In relation to regulation 4(2)(c) of the Conditional Fee Agreements Regulations 2000 the court confirmed that a solicitor must take reasonable steps (proportionate to the circumstances) to ascertain whether the client has before-the-event legal expenses insurance (BTE), and that asking inappropriate or insufficient questions to elicit that information can be a material breach rendering a CFA unenforceable.
In relation to regulation 4(2)(e)(ii) the court held that the duty to disclose any interest in recommending a particular insurance contract includes indirect financial incentives such as panel membership that gives a solicitor a commercial interest in recommending a particular insurer; mere statement of panel membership did not suffice where the panel membership effectively obliged or strongly incentivised the firm to recommend the insurer.
Case abstract
Procedural background and nature of the appeals.
The Court of Appeal heard linked appeals arising from costs assessments. The appeals reached the court from decisions of Master Wright (Supreme Court Costs Office) and Deputy District Judge Storry (Liverpool County Court / costs assessment). The appeals concerned whether particular CFAs entered into before the revocation of the Regulations were enforceable because of alleged breaches of the Conditional Fee Agreements Regulations 2000.
Parties and claims.
- Myatt appeals: four claimants (ex-miners) who had settled low-value industrial disease claims and whose solicitors (Ollerenshaw) were found by Master Wright to have breached regulation 4(2)(c) by failing to inform clients whether their risk of costs was insured under BTE. If the CFA were unenforceable the associated ATE premiums were also not recoverable.

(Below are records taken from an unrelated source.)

Paper: PMC8767154
Source: Rummagene, which extracts columns of genes from supplementary tables. Genes are given as human symbols even where the study used another organism, and not in the table's order.

Column: DataSheet_1.docx-0-Gene
Caption: list of genes and their association with different types of cancer is provided in **Table S1**  Click here for additional data file
Genes (17): APC, BRCA1, BRCA2, CDH1, EPCAM, MLH1, MSH2, MSH6, MUTYH, PALB2, PMS2, PTEN, RB1, RET, STK11, TP53, VHL

Column: DataSheet_1.docx-1-Gene
Caption: list of genes and their association with different types of cancer is provided in **Table S1**  Click here for additional data file
Genes (11): APC, BRCA1, BRCA2, CDH1, MLH1, MSH6, MUTYH, PALB2, PMS2, RET, TP53

Column: DataSheet_1.docx-2-Pathogenic_variants
Caption: list of genes and their association with different types of cancer is provided in **Table S1**  Click here for additional data file
Genes (9): APC, BRCA1, BRCA2, CDH1, MSH6, PMS2, RET, STK11, TP53
Gene lists read by software from the paper's tables and supplementary files (Rummagene). Names were converted to human gene symbols, whatever the organism studied; row order is not kept.

Genes (300): ABCC1 ABCD3 ACIN1 ACLY ACTN3 ACTN4 AHCYL1 AKT1 ALDH3B1 ANK3 ANXA2 AP2A1 AP2A2 APOL2 ARGLU1 ARIH1 ASS1 ATL3 ATM ATP12A ATP1A1 ATP1B1 ATP2A2 ATP6V1A ATP6V1H BAD BAG3 BAG5 BCDIN3D BCKDHA BHMT BOP1 C6orf47 CAD CAPN1 CASC3 CCAR2 CCT2 CCT3 CCT4 CD44 CDC23 CDC37 CDC42 CDK1 CEBPB CFL1 CHD1 CHP1 CLIP1 COL18A1 COMT COPB1 COPB2 COX10 CPT1A CRAT CRIP2 CRK CSKMT CSNK2A1 CTNNB1 CTPS1 CTTN CYFIP1 CYLD CYP2A6 DCAF13 DDX47 DHRS7 DICER1 DLST DNAH10 EBNA1BP2 EEF2 EFHC2 EIF2A EIF2AK2 EIF2AK3 EIF2S2 EIF3K EIF4A1 EIF4B EIF4G1 EPHA2 ERBIN ETFBKMT EXOC7 FOLH1 FTSJ3 GATM GBP2 GCDH GCN1 GFPT1 GFPT2 GLDC GLUD1 GNA11 GNL2 GPAT3 GRB2 GTF2I HEATR1 HMGA1 HNRNPA1 HNRNPC HNRNPD HNRNPL HPS5 HSP90AA1 HSP90AB1 HSP90B1 HSPB1 HSPH1 IKBKB IKBKE IKBKG IL22RA2 IMP4 INTS1 INTS3 IQGAP1 IQSEC2 IRS1 IRS2 ITCH ITGA4 ITGB1 JAK1 JUN JUP KARS1 KIF1B LBR LDHB LEMD2 LMNA LMNB1 LOXL3 LRRC59 LTN1 LYN MAGED2 MAP3K5 MAP4 MAP4K4 MAPK1 MAPK14 MAPK3 MAVS METTL13 METTL16 METTL23 MLF2 MPRIP MRM1 MRPL21 MRPL41 MRPS14 MRPS18A MRPS28 MRPS6 MSH6 MTHFD2 MTOR MTUS1 MYBPHL MYH10 MYH9 NACAD NANP NAP1L1 NAP1L4 NCAPG2 NEU3 NFKB1 NMT1 NOL9 NOLC1 NOP2 NPLOC4 NSA2 NSUN5 NUDT21 NUMA1 NUP155 NUP160 NUP188 OASL OCLN OTC PANK4 PBXIP1 PDHB PDIA6 PDS5B PELP1 PFKL PHGDH PIK3CA PKM PLCB3 PLCG2 PLEC PML POLR1C POLR2A PPM1G PPP1CA PPP1R13B PPP2R1A PRDM1 PREX1 PRKCH PRKD3 PRPF19 PSMB3 PSMC2 PSMC3 PSMD5 PTGES3 PTK2 PTPN1 PTPRQ PXN RACK1 RB1CC1 RBM22 RBM8A RNH1 RPN1 RPP38 RPS10 RPS21 RPS27L RPS6 RPS6KA3 RRP8 RRP9 RTN3 RTN4 SCD SFPQ SHMT1 SHMT2 SHROOM4 SLC12A2 SLFN5 SMC1A SMC2 SMG1 SMYD4 SNRNP70 SNX1 SON SP1 SPP2 SPTBN1 SRM SRPRB SRSF1 SSB SSRP1 STAT1 STAT3 STAT4 STOM STT3A STUB1 SUB1 TAP1 TARBP1 TAX1BP1 TERF2IP TESK1 TESK2 TFB2M TFRC TGFBR2 THUMPD1 TLN1 TMT1A TNN TPR TRIM28 TRMT2A TTYH3 UPF1 USP3 UTP20 UTP6 VASP VCL VDAC1 VDAC2 VDAC3 WDR33 YTHDC1 ZYX
Column: mmc8.xlsx-summary-Gene; mmc8.xlsx-rep1-Gene; mmc8.xlsx-rep2-Gene

Paper: PMC12552919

- Garrett appeal: Ms Garrett, whose solicitors (Websters) were found by Deputy District Judge Storry to have breached regulation 4(2)(e)(ii) by failing to disclose an interest in recommending a particular ATE insurer (arising from panel membership) and whose solicitors’ fees were disallowed.
Issues for decision.
- Whether the test in Hollins v Russell requires proof of actual detriment to the client for a departure from the Regulations to be material.
- Whether, under regulation 4(2)(c), solicitors satisfied their duty when they asked the questions they did about BTE and what reasonable steps are required to ascertain BTE cover.
- Whether under regulation 4(2)(e)(ii) a solicitor must disclose indirect financial interests such as panel membership and whether the facts in Garrett constituted a disclosure breach.
Court’s reasoning and disposition.
The court concluded that Hollins v Russell did not decide that materiality requires proof of actual loss to the client and that the statutory scheme (section 58 of the Courts and Legal Services Act 1990 as substituted by the Access to Justice Act 1999, and the Regulations) must be read to permit an enforceability determination by reference principally to the terms of the CFA and the advice given at the time it was made. The statutory sanction of unenforceability was intended as a strong protective measure for clients and Parliament had not limited its operation to cases where the client had suffered actual prejudice.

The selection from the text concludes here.